Como escribió Jorge Ramos, el cambio de año no significa absolutamente nada, pero este 31 de diciembre acoge un deseo tan vehemente como ansiado: que el durísimo 2020 acabe ya.
Queremos despedirlo para siempre, con su abultado cargamento de tantas personas que han fallecido amigos y compañeros a los que nos hemos visto obligados a recordar en obituarios redactados demasiado pronto. Ha sido un año maldito y endiablado, por un enemigo invisible, mortífero y taimado que lo está golpeando todo y desestabiliza nuestras vidas y economías destruye ilusiones, proyectos y puestos de trabajo, provoca incertidumbre, dolor y frustración. Hemos resistido pero aún no hemos logrado vencer a la pandemia.
Nueve meses después confiamos en unas vacunas que empiezan a inyectarse pero desconocemos cuándo se alcanzará un porcentaje de población inmunizada que permita reanudar una normalidad que nunca volverá a ser la misma. Porque durante muchos meses seguiremos circulando -siempre lo menos posible-, con restricciones y horarios que cambian cada semana, la mascarilla siempre puesta y el distanciamiento.
Después del confinamiento fue un error abrir puertos y aeropuertos sin la vacuna. Y aquí somos una isla que podía haber convertido su condición insular en una garantía de seguridad. Equivocaciones que, con la irresponsabilidad alentada por quienes nos animaron a recuperar un ritmo imposible, nos han conducido a los rebrotes y a la veloz propagación de los contagios, de nuevo desbocados.
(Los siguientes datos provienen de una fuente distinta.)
GCA_900106755.1 (dienerlab/2026_strain_course): L-isoleucine degradation I
Organism: an organism or community that the file does not name
6 reactions and 3 genes.

1. L-Leucine:2-oxoglutarate aminotransferase, EC 2.6.1.42
   2-Oxoglutarate + L-Leucine <=> L-Glutamate + 4MOP  (cytosol)
   Genes: FNNN01000001_1_297
   KEGG R01090; MetaNetX MNXR96229

2. L-Valine:2-oxoglutarate aminotransferase, EC 2.6.1.42
   2-Oxoglutarate + L-Valine <=> L-Glutamate + 3-Methyl-2-oxobutanoate  (cytosol)
   Genes: FNNN01000001_1_297
   KEGG R01214; MetaNetX MNXR96230

3. L-Isoleucine:2-oxoglutarate aminotransferase, EC 2.6.1.42
   2-Oxoglutarate + L-Isoleucine <=> L-Glutamate + 3MOP  (cytosol)
   Genes: FNNN01000001_1_297
   KEGG R02199; MetaNetX MNXR96228

4. (S)-3-methyl-2-oxopentanoate:NAD+ 2-oxidoreductase (CoA-methylbutanoylating), EC 1.2.1.25
   NAD + CoA + 3MOP => CO2 + NADH + 2-Methylbutyryl-CoA  (cytosol)
   Genes: FNNN01000007_1_162 or FNNN01000007_1_163
   MetaNetX MNXR102174

5. 3-methyl-2-oxobutanoate:NAD+ oxidoreductase (CoA-mehtylpropanoylating), EC 1.2.1.25
   NAD + CoA + 3-Methyl-2-oxobutanoate => CO2 + NADH + Isobutyryl-CoA  (cytosol)
   Genes: FNNN01000007_1_162 or FNNN01000007_1_163
   KEGG R01210; MetaNetX MNXR102173

6. 4-methyl-2-oxopentanoate:NAD+ oxidoreductase (CoA-mehtylpropanoylating), EC 1.2.1.25
   NAD + CoA + 4MOP => CO2 + NADH + Isovaleryl-CoA  (cytosol)
   Genes: FNNN01000007_1_162 or FNNN01000007_1_163
   KEGG R01651; MetaNetX MNXR102172

Genes: FNNN01000001_1_297, FNNN01000007_1_162, FNNN01000007_1_163
20. Hexadecanoyl-[acyl-carrier protein]:malonyl-CoA C-acyltransferase(decarboxylating, oxoacyl- and enoyl-reducing) (rxn05328_c0), EC 2.3.1.85, 2.3.1.86
   H+ + NADH + (2E)-Hexadecenoyl-[acp] => NAD + hexadecanoyl-acp  (cytosol)
   Genes: CP102262_1_558 or CP102262_1_865

21. Hexadecanoyl-[acyl-carrier protein:malonyl-CoA C-acyltransferase(decarboxylating, oxoacyl- and enoyl-reducing and thioester-hydrolysing) (rxn05354_c0), EC 2.3.1.85, 2.3.1.86
   H+ + NADPH + (2E)-Hexadecenoyl-[acp] => NADP + hexadecanoyl-acp  (cytosol)
   Genes: CP102262_1_1989 or CP102262_1_558 or CP102262_1_865

22. trans hexadecenoyl-[acp] reductase (rxn08392_c0), EC 1.3.1.9
   H+ + NADH + (2E)-Hexadecenoyl-[acp] => NAD + Palmitoyl-ACP  (cytosol)

23. trans hexadecenoyl-[acp] reductase (NADPH, B-specific) (rxn08393_c0), EC 1.3.1.10, 1.3.1.104, 1.3.1.39
   H+ + NADPH + (2E)-Hexadecenoyl-[acp] <=> NADP + Palmitoyl-ACP  (cytosol)
   Genes: CP102262_1_1989

24. (3R)-3-Hydroxybutanoyl-[acyl-carrier-protein] hydro-lyase (rxn05334_c0), EC 2.3.1.85, 2.3.1.86
   (R)-3-Hydroxyoctanoyl-[acyl-carrier protein] => H2O + (2E)-Octenoyl-[acp]  (cytosol)
   Genes: CP102262_1_1305 or CP102262_1_558 or CP102262_1_865

25. Octanoyl-[acyl-carrier protein]:malonyl-CoA C-acyltransferase(decarboxylating, oxoacyl- and enoyl-reducing) (rxn05325_c0), EC 2.3.1.85, 2.3.1.86
   H+ + NADH + (2E)-Octenoyl-[acp] => NAD + Octanoyl-ACP  (cytosol)
   Genes: CP102262_1_558 or CP102262_1_865

26. Octanoyl-[acyl-carrier protein]:malonyl-[acyl-carrier-protein] C-acyltransferase (decarboxylating) (rxn05343_c0), EC 2.3.1.85, 2.3.1.86
   H+ + Octanoyl-ACP + Malonyl-acyl-carrierprotein- => CO2 + 3-oxodecanoyl-acp + ACP  (cytosol)
   Genes: CP102262_1_1100 or CP102262_1_558 or CP102262_1_775 or CP102262_1_865

27. (3R)-3-Hydroxydecanoyl-[acyl-carrier-protein]:NADP+ oxidoreductase (rxn05338_c0), EC 2.3.1.85, 2.3.1.86
   H+ + NADPH + 3-oxodecanoyl-acp => NADP + (R)-3-Hydroxydecanoyl-[acyl-carrier protein]  (cytosol)
   Genes: CP102262_1_289 or CP102262_1_558 or CP102262_1_865

28. (3R)-3-Hydroxybutanoyl-[acyl-carrier-protein] hydro-lyase (rxn05333_c0), EC 2.3.1.85, 2.3.1.86
   (R)-3-Hydroxydecanoyl-[acyl-carrier protein] <=> H2O + (2E)-Decenoyl-[acp]  (cytosol)
   Genes: CP102262_1_1305 or CP102262_1_558 or CP102262_1_865

29. Decanoyl-[acyl-carrier protein]:malonyl-CoA C-acyltransferase(decarboxylating, oxoacyl- and enoyl-reducing) (rxn05327_c0), EC 2.3.1.85, 2.3.1.86
   H+ + NADH + (2E)-Decenoyl-[acp] => NAD + Decanoyl-ACP  (cytosol)
   Genes: CP102262_1_558 or CP102262_1_865

30. Decanoyl-[acyl-carrier protein]:malonyl-[acyl-carrier-protein] C-acyltransferase (decarboxylating) (rxn05348_c0), EC 2.3.1.85, 2.3.1.86
   H+ + Decanoyl-ACP + Malonyl-acyl-carrierprotein- => CO2 + 3-oxododecanoyl-acp + ACP  (cytosol)
   Genes: CP102262_1_1100 or CP102262_1_558 or CP102262_1_775 or CP102262_1_865

31. (3R)-3-Hydroxydodecanoyl-[acyl-carrier-protein]:NADP+ oxidoreductase (rxn05340_c0), EC 2.3.1.85, 2.3.1.86
   NADP + D-3-Hydroxydodecanoyl-[acp] <=> H+ + NADPH + 3-oxododecanoyl-acp  (cytosol)
   Genes: CP102262_1_289 or CP102262_1_558 or CP102262_1_865

32. fatty-acyl-ACP hydrolase (rxn08433_c0), EC 3.1.2.14
   H2O + Decanoyl-ACP => H+ + ACP + Decanoate  (cytosol)

33. Decanoyl-[acyl-carrier protein]:malonyl-CoA C-acyltransferase(decarboxylating, oxoacyl- and enoyl-reducing and thioester-hydrolysing) (rxn05356_c0), EC 2.3.1.85, 2.3.1.86
   H+ + NADPH + (2E)-Decenoyl-[acp] => NADP + Decanoyl-ACP  (cytosol)
   Genes: CP102262_1_1989 or CP102262_1_558 or CP102262_1_865

34. fatty-acyl-ACP hydrolase (rxn08438_c0), EC 3.1.2.14
   H2O + Octanoyl-ACP => H+ + ACP + octanoate  (cytosol)

35. Octanoyl-[acyl-carrier protein]:malonyl-CoA C-acyltransferase(decarboxylating, oxoacyl- and enoyl-reducing and thioester-hydrolysing) (rxn05352_c0), EC 2.3.1.85, 2.3.1.86
   H+ + NADPH + (2E)-Octenoyl-[acp] => NADP + Octanoyl-ACP  (cytosol)
   Genes: CP102262_1_1989 or CP102262_1_558 or CP102262_1_865

36. (3R)-3-Hydroxypalmitoyl-[acyl-carrier-protein] hydro-lyase (rxn05335_c0), EC 2.3.1.85, 2.3.1.86
   HMA <=> H2O + (2E)-Tetradecenoyl-[acp]  (cytosol)
   Genes: CP102262_1_1305 or CP102262_1_558 or CP102262_1_865

37. Tetradecanoyl-[acyl-carrier protein]:malonyl-CoA C-acyltransferase(decarboxylating, oxoacyl- and enoyl-reducing) (rxn05323_c0), EC 2.3.1.85, 2.3.1.86
   H+ + NADH + (2E)-Tetradecenoyl-[acp] => NAD + Myristoyl-ACP  (cytosol)
   Genes: CP102262_1_558 or CP102262_1_865

38. Tetradecanoyl-[acyl-carrier protein]:malonyl-[acyl-carrier-protein] C-acyltransferase (decarboxylating) (rxn05344_c0), EC 2.3.1.85, 2.3.1.86
   H+ + Myristoyl-ACP + Malonyl-acyl-carrierprotein- => CO2 + 3-oxohexadecanoyl-acp + ACP  (cytosol)
   Genes: CP102262_1_1100 or CP102262_1_558 or CP102262_1_775 or CP102262_1_865

39. (3R)-3-Hydroxypalmitoyl-[acyl-carrier-protein]:NADP+ oxidoreductase (rxn05336_c0), EC 2.3.1.85, 2.3.1.86
   NADP + R-3-hydroxypalmitoyl-acyl-carrierprotein- <=> H+ + NADPH + 3-oxohexadecanoyl-acp  (cytosol)
   Genes: CP102262_1_289 or CP102262_1_558 or CP102262_1_865

40. fatty-acyl-ACP hydrolase (rxn08434_c0), EC 3.1.2.14
   H2O + Myristoyl-ACP => H+ + ACP + Myristic acid  (cytosol)

41. Tetradecanoyl-[acyl-carrier protein]:malonyl-CoA C-acyltransferase(decarboxylating, oxoacyl- and enoyl-reducing and thioester-hydrolysing) (rxn05351_c0), EC 2.3.1.85, 2.3.1.86
   H+ + NADPH + (2E)-Tetradecenoyl-[acp] => NADP + Myristoyl-ACP  (cytosol)
   Genes: CP102262_1_1989 or CP102262_1_558 or CP102262_1_865

42. (3R)-3-Hydroxybutanoyl-[acyl-carrier protein]:NADP+ oxidoreductase (rxn05339_c0), EC 2.3.1.85, 2.3.1.86
   NADP + (R)-3-Hydroxybutanoyl-[acyl-carrier protein] <=> H+ + NADPH + Acetoacetyl-ACP  (cytosol)
   Genes: CP102262_1_289 or CP102262_1_558 or CP102262_1_865

43. Acyl-[acyl-carrier-protein]:malonyl-[acyl-carrier-protein] C-acyltransferase (decarboxylating) (rxn05347_c0), EC 2.3.1.85, 2.3.1.86
   H+ + Malonyl-acyl-carrierprotein- + Acetyl-ACP => CO2 + Acetoacetyl-ACP + ACP  (cytosol)
   Genes: CP102262_1_1100 or CP102262_1_558 or CP102262_1_775 or CP102262_1_865

44. Dodecanoyl-[acyl-carrier protein]: malonyl-CoA C-acyltransferase(decarboxylating, oxoacyl- and enoyl-reducing and thioester-hydrolysing) (rxn05355_c0), EC 2.3.1.85, 2.3.1.86
   H+ + NADPH + (2E)-Dodecenoyl-[acp] => NADP + Dodecanoyl-ACP  (cytosol)
   Genes: CP102262_1_1989 or CP102262_1_558 or CP102262_1_865

45. 4-methyl-3-oxo-hexanoyl-ACP:NADP+ oxidoreductase (rxn05360_c0), EC 1.1.1.100
   H+ + NADPH + 4-methyl-3-oxo-hexanoyl-ACP <=> NADP + 4-methyl-3-hydroxy-hexanoyl-ACP  (cytosol)
   Genes: CP102262_1_289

Arrancamos la última hoja del calendario de un año que aparecerá marcado en negro e iniciamos un 2021 que deseamos más amable y con buenas noticias. Conscientes de extrema fragilidad de nuestra condición humana y desgarrados por un adversario microscópico que no ha logrado derrotarnos. Empieza el año en el que lograremos ganar la batalla del coronavirus.